0498We have come to understand how we process food: some find they have intolerances to gluten, or peanuts, or dairy. If we indulge in what we are intolerant to, we won’t feel well. It is the same with higher energies in spiritual development. At first, we aren’t used to them, and we can’t be with them for long. Over time, and repetition, we develop an ability to handle more and more higher energies, and, in the doing, learn how to translate their intelligences. Once we are more developed, it is the lower energies that we will find ourselves intolerant to: such as judgment, criticism, and other types of coarseness that we no longer want to be around. (At the end of this post there are instructions and a link to download this recording to your computer.)

Jeane: So it felt like I had a dream, and then it felt like there was a shift where I was trying to be a little more in the body. And then I would lose the dream because I was trying to figure out something that worked both for being in the body, and for being wherever I was on the other side.

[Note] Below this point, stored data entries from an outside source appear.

Fatty acid biosynthesis in Pseudomonas aeruginosa
Subsystem of Pseudomonas_aeruginosa_M1608_SEED_model (liaochen1988/Source_code_for_Pseudomonas_Metabolomics_Paper), a genome-scale metabolic model of Pseudomonas aeruginosa. It holds 23 reactions and 15 genes.
The model file names no subsystems; reactions are grouped by the subsystem or pathway that their identifiers have in BiGG, VMH, KEGG or MetaCyc.

reaction | equation | compartment | EC | gene rule | PMID
Dodecanoyl acyl carrier protein malonyl CoA C acyltransferasedecarboxylating oxoacyl and enoyl reducing | NADH + 2 H+ + (2E)-Dodecenoyl-[acp] -> NAD + Dodecanoyl-ACP | cytosol_0 | 1.3.1.9, 2.3.1.86 | fig|287.6622.peg.2822 | -
dodecanoyl acyl carrier protein malonyl acyl carrier protein C acyltransferase decarboxylating | Dodecanoyl-ACP + Malonyl-acyl-carrierprotein- -> CO2 + 3-oxotetradecanoyl-acp + ACP | cytosol_0 | 2.3.1.179, 2.3.1.180, 2.3.1.41 | (fig|287.6622.peg.4324 and (fig|287.6622.peg.2372 or fig|287.6622.peg.3915)) or fig|287.6622.peg.2607 | -
Acyl carrier protein acetyltransferase | CoA + H+ + hexadecanoyl-acp <-> Palmitoyl-CoA + ACP | cytosol_0 | - | fig|287.6622.peg.3919 or fig|287.6622.peg.275 | -
Malonyl CoA acyl carrier protein S malonyltransferase | H+ + Malonyl-CoA + ACP <-> CoA + Malonyl-acyl-carrierprotein- | cytosol_0 | 2.3.1.39, 2.3.1.85, 2.3.1.86 | fig|287.6622.peg.275 or fig|287.6622.peg.3919 | -
butyryl acyl carrier protein malonyl acyl carrier protein C acyltransferase decarboxylating | Butyryl-ACP + Malonyl-acyl-carrierprotein- -> CO2 + 3-Oxohexanoyl-[acp] + ACP | cytosol_0 | 2.3.1.179, 2.3.1.180, 2.3.1.41 | (fig|287.6622.peg.4324 and (fig|287.6622.peg.3915 or fig|287.6622.peg.2372)) or fig|287.6622.peg.2607 | -
fatty-acyl-ACP hydrolase | H2O + Octanoyl-ACP <-> H+ + octanoate + ACP | cytosol_0 | 3.1.2.-, 3.1.2.14 | fig|287.6622.peg.4621 | -
acetyl-CoA:[acyl-carrier-protein] S-acetyltransferase | Acetyl-CoA + ACP <-> CoA + Acetyl-ACP | cytosol_0 | 2.3.1.179, 2.3.1.180, 2.3.1.38 | (fig|287.6622.peg.3915 or fig|287.6622.peg.2372) and fig|287.6622.peg.4324 | -
Acyl acyl carrier protein malonyl acyl carrier protein C acyltransferase decarboxylating | Malonyl-acyl-carrierprotein- + Acetyl-ACP -> CO2 + Acetoacetyl-ACP + ACP | cytosol_0 | 2.3.1.179, 2.3.1.180, 2.3.1.41 | (fig|287.6622.peg.4324 and (fig|287.6622.peg.3915 or fig|287.6622.peg.2372)) or fig|287.6622.peg.2607 | -
fatty-acyl-ACP hydrolase | H2O + Decanoyl-ACP <-> H+ + Decanoate + ACP | cytosol_0 | 3.1.2.-, 3.1.2.14 | fig|287.6622.peg.4621 | -
hexanoyl acyl carrier protein malonyl acyl carrier protein C acyltransferase decarboxylating | H+ + Hexanoyl-ACP + Malonyl-acyl-carrierprotein- -> CO2 + 3-oxooctanoyl-acp + ACP | cytosol_0 | 2.3.1.179, 2.3.1.180, 2.3.1.41 | (fig|287.6622.peg.4324 and (fig|287.6622.peg.2372 or fig|287.6622.peg.3915)) or fig|287.6622.peg.2607 | -
Decanoyl acyl carrier protein malonyl acyl carrier protein C acyltransferase decarboxylating | Decanoyl-ACP + Malonyl-acyl-carrierprotein- -> CO2 + 3-oxododecanoyl-acp + ACP | cytosol_0 | 2.3.1.179, 2.3.1.180, 2.3.1.41 | ((fig|287.6622.peg.2372 or fig|287.6622.peg.3915) and fig|287.6622.peg.4324) or fig|287.6622.peg.2607 | -
Tetradecanoyl acyl carrier protein malonyl acyl carrier protein C acyltransferase decarboxylating | Myristoyl-ACP + Malonyl-acyl-carrierprotein- -> CO2 + 3-oxohexadecanoyl-acp + ACP | cytosol_0 | 2.3.1.179, 2.3.1.180, 2.3.1.41 | (fig|287.6622.peg.4324 and (fig|287.6622.peg.3915 or fig|287.6622.peg.2372)) or fig|287.6622.peg.2607 | -
Octanoyl acyl carrier protein malonyl acyl carrier protein C acyltransferase decarboxylating | Octanoyl-ACP + Malonyl-acyl-carrierprotein- -> CO2 + 3-oxodecanoyl-acp + ACP | cytosol_0 | 2.3.1.179, 2.3.1.180, 2.3.1.41 | (fig|287.6622.peg.4324 and (fig|287.6622.peg.2372 or fig|287.6622.peg.3915)) or fig|287.6622.peg.2607 | -
Decanoyl acyl carrier protein malonyl CoA C acyltransferasedecarboxylating oxoacyl and enoyl reducing | NADH + 2 H+ + (2E)-Decenoyl-[acp] -> NAD + Decanoyl-ACP | cytosol_0 | 1.3.1.9, 2.3.1.86 | fig|287.6622.peg.2822 | -
Butyryl acyl carrier protein malonyl CoA C acyltransferasedecarboxylating oxoacyl and enoyl reducing | NADH + 2 H+ + But-2-enoyl-[acyl-carrier protein] -> NAD + Butyryl-ACP | cytosol_0 | 1.3.1.9, 2.3.1.86 | fig|287.6622.peg.2822 | -
rxn07579 | NADH + H+ + (2E)-Octadecenoyl-[acp] <-> NAD + Stearoyl-[acyl-carrier protein] | cytosol_0 | 1.3.1.-, 1.3.1.9 | fig|287.6622.peg.2822 | -
Octanoyl acyl carrier protein malonyl CoA C acyltransferasedecarboxylating oxoacyl and enoyl reducing | NADH + H+ + (2E)-Octenoyl-[acp] -> NAD + Octanoyl-ACP | cytosol_0 | 1.3.1.9, 2.3.1.86 | fig|287.6622.peg.2822 | -
Palmitate:CoA ligase (AMP-forming) | ATP + CoA + Palmitate -> PPi + AMP + H+ + Palmitoyl-CoA | cytosol_0 | 6.2.1.3 | (fig|287.6622.peg.4286 or fig|287.6622.peg.2615 or fig|287.6622.peg.4899 or fig|287.6622.peg.4287) or fig|287.6622.peg.3405 | -
Acetyl-CoA:carbon-dioxide ligase (ADP-forming) | ATP + Acetyl-CoA + H2CO3 <-> ADP + Phosphate + H+ + Malonyl-CoA | cytosol_0 | 6.4.1.2 | fig|287.6622.peg.591 or fig|287.6622.peg.590 | -
Hexadecanoyl acyl carrier protein malonyl CoA C acyltransferasedecarboxylating oxoacyl and enoyl reducing | NADH + H+ + (2E)-Hexadecenoyl-[acp] -> NAD + hexadecanoyl-acp | cytosol_0 | 1.3.1.9, 2.3.1.86 | fig|287.6622.peg.2822 | -
Tetradecanoyl acyl carrier protein malonyl CoA C acyltransferasedecarboxylating oxoacyl and enoyl reducing | NAD + Myristoyl-ACP <-> NADH + 2 H+ + (2E)-Tetradecenoyl-[acp] | cytosol_0 | 1.3.1.9, 2.3.1.86 | fig|287.6622.peg.2822 | -
(3R)-3-Hydroxypalmitoyl-[acyl-carrier-protein] hydro-lyase | (2E)-Tetradecenoyl-[acp] + H2O -> HMA | cytosol_0 | 2.3.1.85, 2.3.1.86, 4.2.1.59 | unknown gene | -
Hexanoyl acyl carrier protein malonyl CoA C acyltransferasedecarboxylating oxoacyl and enoyl reducing | NADH + H+ + (2E)-Hexenoyl-[acp] -> NAD + Hexanoyl-ACP | cytosol_0 | 1.3.1.9, 2.3.1.86 | fig|287.6622.peg.2822 | -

And then I would have this struggle. I’d have to throw away some things I was doing here, or else what I was doing there, because it didn’t work once you were more in the body. And I was trying to figure out what actually did work, for when you were in the body, and to pull things from there, you know, and so it was kind of a struggle because then I would forget the dream because what was involved with this struggle was trying to get something to work both places.

John: Yeah, that was the theme of the dreaming, last night, was how it’s possible to take and be in a place which is in both places simultaneously, in other words, on an unrestricted, unlimited, all-encompassing, omniscient everywhere. And yet, at the same time, how does that work in relationship to when you’re in the body, in your five senses, working on a plane of sound; condensed energy that comes across as a form of sound?

How does that work in relationship to something that’s on a plane of light? And then how does all of that work in relationship to something that goes both beyond the light, and beyond any condensed qualities of sound, that is just a stillness that is all-pervasive? How can you have action and inaction simultaneously?

That was pretty much the theme of the dreaming last night, and that’s what you were playing with, in the sense that you could, in your sleep, you could see something that was like this, which was quite soothing and quite naturally intertwined, and yet you can’t bring it back in terms of waking up to this in a physical manifestation orientation.

And so you’re left with a bit of a puzzle. How is it that you comport what you can catch up with, in a deep, deep sleep, that makes no sense in terms of the way things are in a denser physical state of sound? How is that to work? Right?

Jeane: And it felt like whatever was working on the other side, if I tried to do that here, it lacked integrity for the body. In other words, you have to have a certain integrity with the body for it to work in both places.

John: That’s correct, because you can’t travel light-upon-light in manifestation like you can on the other side. And so, on this side, you are caught in a loci in which things work with sound, and your body is designed to work with sound. In other words, you have condensed molecular tissue, and synapses and everything, that have absorbed a sound-oriented loci.

And it takes a lot more to access and open up the embedded light behind all of that. As a consequence, when you’re in a loci, which is one of sound, and you have adopted a way of bicycling around in dealing with that in a sound-oriented way, and you have impressed those conditionings upon your psyche, upon your molecular structure, it’s unhealthy for you to try to get too conscious, to try to access light in too direct a way, because your condensed, molecular, cellular manifestation of sound nature is impacted – and you are not a light-upon-light schematic of being.

You’re lower-self here, you’re not the higher self. And so, as you attempt to bring through what you can see on the other side, which might be the light-upon-light, you’re going to have these limitations.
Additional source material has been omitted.